W. A. Baum, M. Hammergren (U. Washington), R. M. Light, S. P. Ewald (Caltech), E. J. Groth (Princeton), E. A. Ajhar, T. R. Lauer, C. R. Lynds, E. J. O'Neil (KPNO), J. A. Holtzman (Lowell Obs.), S. M. Faber, C. J. Grillmair (Lick/UCSC)

We provide an updated report on exploratory HST-WFPC2 observations of NGC 4881, a bright E0 galaxy 18 arcmin from the center of the Coma Cluster. The redshift of the Coma Cluster, adjusted for local motion, is about 7200 km/sec. The two main results are: ~(1) ~We find NGC 4881 to have an unusually low specific frequency of globular clusters (GCs).

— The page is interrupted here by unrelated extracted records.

Cardiolipin Biosynthesis CL(15:0/a-15:0/18:0/i-22:0) (SMP0222375)

Organism: Homo sapiens
Category: Metabolite Pathway / Metabolic

Summary:
Cardiolipin (CL) is an important component of the inner mitochondrial membrane where it constitutes about 20% of the total lipid composition. It is essential for the optimal function of numerous enzymes that are involved in mitochondrial energy metabolism (Wikipedia). Cardiolipin biosynthesis occurs mainly in the mitochondria, but there also exists an alternative synthesis route for CDP-diacylglycerol that takes place in the endoplasmic reticulum. This second route may supplement this pathway. All membrane-localized enzymes are coloured dark green in the image. First, dihydroxyacetone phosphate (or glycerone phosphate) from glycolysis is used by the cytosolic enzyme glycerol-3-phosphate dehydrogenase [NAD(+)] to synthesize sn-glycerol 3-phosphate. Second, the mitochondrial outer membrane enzyme glycerol-3-phosphate acyltransferase esterifies an acyl-group to the sn-1 position of sn-glycerol 3-phosphate to form 1-acyl-sn-glycerol 3-phosphate (lysophosphatidic acid or LPA). Third, the enzyme 1-acyl-sn-glycerol-3-phosphate acyltransferase converts LPA into phosphatidic acid (PA or 1,2-diacyl-sn-glycerol 3-phosphate) by esterifying an acyl-group to the sn-2 position of the glycerol backbone. PA is then transferred to the inner mitochondrial membrane to continue cardiolipin synthesis. Fourth, magnesium-dependent phosphatidate cytidylyltransferase catalyzes the conversion of PA into CDP-diacylglycerol. Fifth, CDP-diacylglycerol--glycerol-3-phosphate 3-phosphatidyltransferase synthesizes phosphatidylglycerophosphate (PGP). Sixth, phosphatidylglycerophosphatase and protein-tyrosine phosphatase dephosphorylates PGP to form phosphatidylglycerol (PG). Last, cardiolipin synthase catalyzes the synthesis of cardiolipin by transferring a phosphatidyl group from a second CDP-diacylglycerol to PG. It requires a divalent metal cation cofactor.

Proteins:
Glycerol-3-phosphate dehydrogenase [NAD(+)], cytoplasmic (GPD1, P21695); 1-Acyl-sn-glycerol-3-phosphate acyltransferase epsilon (AGPAT5, Q9NUQ2); Phosphatidate cytidylyltransferase 2 (CDS2, O95674); CDP-diacylglycerol--glycerol-3-phosphate 3-phosphatidyltransferase, mitochondrial (PGS1, Q32NB8); Phosphatidylglycerophosphatase and protein-tyrosine phosphatase 1 (PTPMT1, Q8WUK0); Cardiolipin synthase (CRLS1, Q9UJA2); Glycerol-3-phosphate acyltransferase

Genes in the diagram:
GPAM

Metabolites:
CDP-DG(15:0/15:0); Coenzyme A; Cytidine monophosphate; Cytidine triphosphate; Dihydroxyacetone phosphate; Glycerol 3-phosphate; Hydrogen Ion; LysoPA(15:0/0:0); NAD; NADH; Oleoyl-CoA; PA(15:0/15:0); PG(16:0/16:0); PGP(15:0/15:0); Phosphate; Pyrophosphate; Tetradecanoyl-CoA ; Water

Reactions among these elements:
1. Dihydroxyacetone phosphate + NADH => Glycerol 3-phosphate + NAD; enzyme: Glycerol-3-phosphate dehydrogenase [NAD(+)], cytoplasmic (GPD1)
2. CDP-DG(15:0/15:0) + Glycerol 3-phosphate => PGP(15:0/15:0) + Cytidine monophosphate; enzyme: CDP-diacylglycerol--glycerol-3-phosphate 3-phosphatidyltransferase, mitochondrial

References:
PMID 16678169, PMID 21173190, PMID 22409430, PMID 16460752, PMID 24549054, PMID 7772607, PMID 14702039, PMID 17974005
One subsystem of output_orthofinder_from_ec042 (PaulineGHG/aucomana), a genome-scale metabolic model of an organism or community that the file does not name: 5 reactions and 7 genes.

1. aspartate-semialdehyde dehydrogenase
   NADP+ + L-aspartate 4-semialdehyde + phosphate <=> L-aspartyl-4-phosphate + NADPH + H+  (cytosol)
   Genes: c4220

2. bifunctional aspartokinase/homoserine dehydrogenase II]
   L-aspartate + ATP => L-aspartyl-4-phosphate + ADP  (cytosol)
   Genes: (c4893) or (c4990) or (c0003)

3. diaminopimelate decarboxylase
   meso-diaminopimelate + H+ => L-lysine + CO2  (cytosol)
   Genes: c3435

4. dihydrodipicolinate synthase
   pyruvate + L-aspartate 4-semialdehyde => (2S,4S)-4-hydroxy-2,3,4,5-tetrahydrodipicolinate + H2O + H+  (cytosol)
   Genes: c3006

5. dihydrodipicolinate reductase
   (2S,4S)-4-hydroxy-2,3,4,5-tetrahydrodipicolinate + NAD(P)H + H+ => (S)-2,3,4,5-tetrahydrodipicolinate + NAD(P)+ + H2O  (cytosol)
   Genes: c0037

Genes: c4220, c4893, c4990, c0003, c3435, c3006, c0037

Subsystem: L-lysine biosynthesis III
  2-Dehydro-3-deoxy-L-fuconate <=> L-Fuconate. L-Fuconate <=> 2-Dehydro-3-deoxy-L-fuconate + H2O (R03688, EC 4.2.1.68). Catalysed by L-fuconate dehydratase: enosf1 (129110593).
  Aminoacetone <=> Methylglyoxal. Aminoacetone + H2O + Oxygen <=> Methylglyoxal + Ammonia + Hydrogen peroxide (R02529, EC 1.4.3.21, 1.4.3.4). Catalysed by monoamine oxidase: si:ch211-127i16.2, maoa; primary-amine oxidase: aoc2.
  Linoleoyl-CoA <=> gamma-Linolenoyl-CoA. Linoleoyl-CoA + 2 Ferrocytochrome b5 + Oxygen + 2 H+ <=> gamma-Linolenoyl-CoA + 2 Ferricytochrome b5 + 2 H2O (R03814, EC 1.14.19.3). Catalysed by acyl-CoA 6-desaturase (Delta-6 desaturase): fads2 (129108760).
  Phylloquinone <=> Phylloquinol. Phylloquinone + NADH + H+ <=> Phylloquinol + NAD+ (R03816, EC 1.6.5.2). Catalysed by NAD(P)H dehydrogenase (quinone): 129104799, 129104811, 129104814, nqo1.
  Tryparedoxin <=> Tryparedoxin disulfide. 2'-Deoxyribonucleoside diphosphate + Tryparedoxin disulfide + H2O <=> Ribonucleoside diphosphate + Tryparedoxin (R08363, EC 1.17.4.1). Catalysed by ribonucleoside-diphosphate reductase subunit M1: 129112616, 129113178; ribonucleoside-diphosphate reductase subunit M2: rrm2b, 129106906, 129106931.
  Protein lysine <=> Protein N6-methyl-L-lysine. Protein lysine + S-Adenosyl-L-methionine <=> Protein N6-methyl-L-lysine + S-Adenosyl-L-homocysteine (R03875, EC 2.1.1.354, 2.1.1.355, 2.1.1.356, 2.1.1.357, 2.1.1.359, 2.1.1.360, 2.1.1.361, 2.1.1.364, 2.1.1.367, 2.1.1.370, 2.1.1.371, 2.1.1.60). Catalysed by [histone H3]-lysine9 N-methyltransferase (ecotropic virus integration site 1 protein): mecom (129092079); [histone H3]-lysine4 N-trimethyltransferase ASH1L: ash1l (129097038), 129109105; [histone H3]-lysine4 N-trimethyltransferase MLL1: kmt2a (129092493); [histone H3]-lysine4 N-trimethyltransferase MLL2: kmt2d (129100258); [histone H3]-lysine4 N-trimethyltransferase MLL3: kmt2cb (129089370), 129111059; [histone H3]-lysine4 N-trimethyltransferase MLL5: kmt2e (129112782); [histone H3]-lysine9 N-trimethyltransferase SUV39H: 129099822; [histone H3]-lysine9 N-trimethyltransferase EHMT: ehmt2 (129097232), ehmt1a (129101033), ehmt1b (129102281); [histone H3]-lysine4 N-trimethyltransferase SETD1: setd1a (129098180), setd1ba (129102119); [histone H3]-lysine36 N-trimethyltransferase: setd2 (129109168); [histone H3]-lysine36 N-dimethyltransferase NSD2: nsd2 (129103581); [histone H3]-lysine4 N-dimethyltransferase / [histone H3]-lysine27 N-dimethyltransferase: nsd3 (129100970); [histone H3]-lysine4/36 N-trimethyltransferase SMYD: smyd1b (129101622), smyd3 (129102293), smyd1a (129102677), smyd2a (129102852), smyd2b (129107315); [histone H3]-lysine79 N-trimethyltransferase: dot1l (129094331); [histone H4]-lysine20 N-methyltransferase SETD8: kmt5ab (129101029), kmt5aa (129102900); [histone H3]-lysine27 N-trimethyltransferase EZH2: ezh2 (129110715); [histone H3]-lysine4 N-methyltransferase: setd7 (129090365); [histone H3]-lysine9 N-trimethyltransferase PRDM2: prdm2a (129100083), prdm2b (129105858); [histone H3]-lysine36 N-dimethyltransferase SETMAR: setmar (129106221); [histone H3]-lysine4 N-trimethyltransferase MLL4: 129097316, kmt2bb (129110093); [histone H3]-lysine36 N-dimethyltransferase NSD1: nsd1a (129089993), nsd1b (129113341); [histone H3]-lysine27 N-trimethyltransferase EZH1: ezh1 (129097979); [histone H3]-lysine9 N-trimethyltransferase SETDB2: setdb2 (129111669); calmodulin-lysine N-methyltransferase: camkmt (129092272); [histone H4]-lysine20 N-methyltransferase PRDM6: prdm6 (129101216); [histone H3]-lysine4 N-trimethyltransferase PRDM7/9: 129091396; [histone H3]-lysine9 N-methyltransferase: prdm16 (129099360).
  Protein N6-methyl-L-lysine <=> Protein N6,N6-dimethyl-L-lysine. S-Adenosyl-L-methionine + Protein N6-methyl-L-lysine <=> S-Adenosyl-L-homocysteine + Protein N6,N6-dimethyl-L-lysine (R04866, EC 2.1.1.354, 2.1.1.355, 2.1.1.356, 2.1.1.357, 2.1.1.359, 2.1.1.360, 2.1.1.362, 2.1.1.370, 2.1.1.371, 2.1.1.60). Catalysed by [histone H3]-lysine4 N-trimethyltransferase ASH1L: ash1l, 129109105; [histone H3]-lysine4 N-trimethyltransferase MLL1: kmt2a; [histone H3]-lysine4 N-trimethyltransferase MLL2: kmt2d; [histone H3]-lysine4 N-trimethyltransferase MLL3: kmt2cb, 129111059; [histone H3]-lysine4 N-trimethyltransferase MLL5: kmt2e; [histone H3]-lysine9 N-trimethyltransferase SUV39H: 129099822; [histone H3]-lysine9 N-trimethyltransferase EHMT: ehmt2, ehmt1a, ehmt1b; [histone H3]-lysine4 N-trimethyltransferase SETD1: setd1a, setd1ba; [histone H3]-lysine36 N-trimethyltransferase: setd2; [histone H3]-lysine36 N-dimethyltransferase NSD2: nsd2; [histone H3]-lysine4 N-dimethyltransferase / [histone H3]-lysine27 N-dimethyltransferase: nsd3; [histone H3]-lysine4/36 N-trimethyltransferase SMYD: smyd1b, smyd3, smyd1a, smyd2a, smyd2b; [histone H3]-lysine79 N-trimethyltransferase: dot1l; [histone H4]-N-methyl-L-lysine20 N-methyltransferase: kmt5c (129098921), kmt5b (129105105); [histone H3]-lysine27 N-trimethyltransferase EZH2: ezh2; [histone H3]-lysine9 N-trimethyltransferase PRDM2: prdm2a, prdm2b; [histone H3]-lysine36 N-dimethyltransferase SETMAR: setmar; [histone H3]-lysine4 N-trimethyltransferase MLL4: 129097316, kmt2bb; [histone H3]-lysine36 N-dimethyltransferase NSD1: nsd1a, nsd1b; [histone H3]-lysine27 N-trimethyltransferase EZH1: ezh1; [histone H3]-lysine9 N-trimethyltransferase SETDB2: setdb2; calmodulin-lysine N-methyltransferase: camkmt; [histone H3]-lysine4 N-trimethyltransferase PRDM7/9: 129091396.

That finding needs to be understood in terms of GC formation, migration, and survival in the environment of a dense cluster of galaxies. (2) ~Our photometry of NGC 4881's globular clusters also shows them to be increasing in number per 0.4--mag bin down to a threshold of $V = 27.6$ mag. We have evidently not yet passed the peak (turnover) of the GC luminosity function, which would yield a Coma distance based directly on GC distances in the Milky Way and M31. The threshold can be pushed fainter in NGC 4881 to seek the turnover if additional observations are made, but our present data are already of interest. If the turnover of the luminosity function is located at $M_V \approx -7.4$ mag (as in the Milky Way and M 31), our present result argues for a Coma Cluster distance $\geq 100$ Mpc.